E. coli iJR904 (bioasp/meneco-pp): Histidine metabolism
Organism: an organism or community that the file does not name
6 reactions.
The model file names no subsystems; reactions are grouped by the subsystem or pathway that their identifiers have in BiGG, VMH, KEGG or MetaCyc.

- gln-L + 5-[(5-phospho-1-deoxyribulos-1-ylamino)methylideneamino]-1-(5-phosphoribosyl)imidazole-4-carboxamide → H+ + glu-L + D-erythro-1-(Imidazol-4-yl)glycerol 3-phosphate + 5-Amino-1-(5-Phospho-D-ribosyl)imidazole-4-carboxamide in the cytosol. Imidazole-glycerol-3-phosphate synthase (EC 2.4.2.-, 4.1.3.-, 4.3.2.), no gene assigned.
- glu-L + 3-(Imidazol-4-yl)-2-oxopropyl phosphate → 2-Oxoglutarate + L-Histidinol phosphate in the cytosol. Histidinol-phosphate transaminase (EC 2.6.1.9), no gene assigned.
- H2O + L-Histidinol phosphate → Phosphate + L-Histidinol in the cytosol. Histidinol-phosphatase (EC 3.1.3.15), no gene assigned.
- H2O + L-Histidinol + 2 NAD+ → 3 H+ + his-L + 2 NADH in the cytosol. Histidinol dehydrogenase (EC 1.1.1.23), no gene assigned.
- H2O + 1-(5-Phosphoribosyl)-ATP → 1-(5-Phosphoribosyl)-AMP + H+ + Diphosphate in the cytosol. Phosphoribosyl-ATP pyrophosphatase (EC 3.6.1.31), no gene assigned.
- ATP C10H12N5O13P3 + Alpha-D-Ribose 5-phosphate ⇌ H+ + AMP C10H12N5O7P + 5-Phospho-alpha-D-ribose 1-diphosphate in the cytosol. Phosphoribosylpyrophosphate synthetase (EC 2.7.6.1), no gene assigned.
- 0.0015694 prot_Q9NY97 [extracellular] + pmet_HMR_0926 [cytosol] -> H+ [cytosol] + LacCer pool [cytosol] + UDP [cytosol]. (No25), encoded by B3GNT2.
- 5.4616e-08 prot_Q6P4F1 [extracellular] + pmet_HMR_0926 [cytosol] -> H+ [cytosol] + LacCer pool [cytosol] + UDP [cytosol]. (No26), encoded by POFUT3.
- 5.4616e-08 prot_Q67FW5 [extracellular] + pmet_HMR_0926 [cytosol] -> H+ [cytosol] + LacCer pool [cytosol] + UDP [cytosol]. (No27), encoded by QTGAL.
- 5.4616e-08 prot_Q9BYG0 [extracellular] + pmet_HMR_0926 [cytosol] -> H+ [cytosol] + LacCer pool [cytosol] + UDP [cytosol]. (No28), encoded by B3GNT5.
- 5.4616e-08 prot_Q76KP1 [extracellular] + pmet_HMR_0926 [cytosol] -> H+ [cytosol] + LacCer pool [cytosol] + UDP [cytosol]. (No29), encoded by B4GALNT4.
- 5.4616e-08 prot_Q6Y288 [extracellular] + pmet_HMR_0926 [cytosol] -> H+ [cytosol] + LacCer pool [cytosol] + UDP [cytosol]. (No30), encoded by B3GLCT.
- 5.4616e-08 prot_Q495W5 [extracellular] + pmet_HMR_0926 [cytosol] -> H+ [cytosol] + LacCer pool [cytosol] + UDP [cytosol]. (No31), encoded by POFUT4.
- 5.4616e-08 prot_Q6UX72 [extracellular] + pmet_HMR_0926 [cytosol] -> H+ [cytosol] + LacCer pool [cytosol] + UDP [cytosol]. (No32), encoded by B3GNT9.
- GM2 + GM2A -> GM2A-GM2 in the lysosome. HMR 0835, encoded by GM2A.
- GM2A-GM2 + H2O -> pmet_HMR_0836 in the lysosome. (arm), encoded by HEXB or HEXD or HEXA.
- 2.0032e-07 prot_P07686 [extracellular] + pmet_HMR_0836 [lysosome] -> GM2A [lysosome] + GM3 [lysosome] + N-acetylgalactosamine [lysosome]. (No1), encoded by HEXB.
- GM3 + H2O -> pmet_HMR_0826 in the lysosome. (arm), encoded by NEU3 or NEU1.
- 1.2077e-05 prot_Q9UQ49 [extracellular] + pmet_HMR_0826 [lysosome] -> LacCer pool [lysosome] + N-acetylneuraminate [lysosome]. (No1), encoded by NEU3.
- 1.2077e-05 prot_Q99519 [extracellular] + pmet_HMR_0826 [lysosome] -> LacCer pool [lysosome] + N-acetylneuraminate [lysosome]. (No2), encoded by NEU1.
- 2.0032e-07 prot_Q8WVB3 [extracellular] + pmet_HMR_0836 [lysosome] -> GM2A [lysosome] + GM3 [lysosome] + N-acetylgalactosamine [lysosome]. (No2), encoded by HEXD.
- 2.0032e-07 prot_P06865 [extracellular] + pmet_HMR_0836 [lysosome] -> GM2A [lysosome] + GM3 [lysosome] + N-acetylgalactosamine [lysosome]. (No3), encoded by HEXA.
- H2O + sulfatide -> pmet_HMR_0790 in the lysosome. (arm), encoded by ARSD or ARSA.
- 1.6534e-05 prot_P51689 [extracellular] + pmet_HMR_0790 [lysosome] -> D-galactosyl-N-acylsphingosine [lysosome] + H+ [lysosome] + sulfate [lysosome]. (No1), encoded by ARSD.
- D-galactosyl-N-acylsphingosine [lysosome] + PAPS [lysosome] + 0.0002572 prot_Q99999 [extracellular] -> H+ [lysosome] + PAP [lysosome] + sulfatide [lysosome]. (No1), encoded by GAL3ST1.
- D-galactosyl-N-acylsphingosine [lysosome] + H2O [lysosome] + 0.00018275 prot_P54803 [extracellular] -> ceramide pool [lysosome] + glucose [lysosome]. (No1), encoded by GALC.
- 1.6534e-05 prot_P15289 [extracellular] + pmet_HMR_0790 [lysosome] -> D-galactosyl-N-acylsphingosine [lysosome] + H+ [lysosome] + sulfate [lysosome]. (No2), encoded by ARSA.

Genes: GM2A, GBA1, SAPCD1, ARSD, ARSA, GAL3ST1, GALC, STS, SMPD3, SMPD2, SMPD4, SMPD1, HEXB, HEXD, HEXA, NEU3, NEU1, UGT8, GLT8D1, B4GALT7, PIGV, PIGB, POMGNT1, B4GALT1, UGGT2, GALNT7, B4GALT2, B4GALT6, PIGZ, B4GALT4, STT3A, UGGT1, B4GALNT3, PIGM, OGT, GBGT1, B4GALT5, B4GALT3, B3GALNT2, POGLUT1, STT3B, MGAT5B, B3GNT2, POFUT3, QTGAL, B3GNT5, B4GALNT4, B3GLCT, POFUT4, B3GNT9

☆ ☆ ☆ ☆ ☆

## Brief
The answer should be a single number: how many lines in the entries contain "acetylgalactosamine".

## Exercise output
3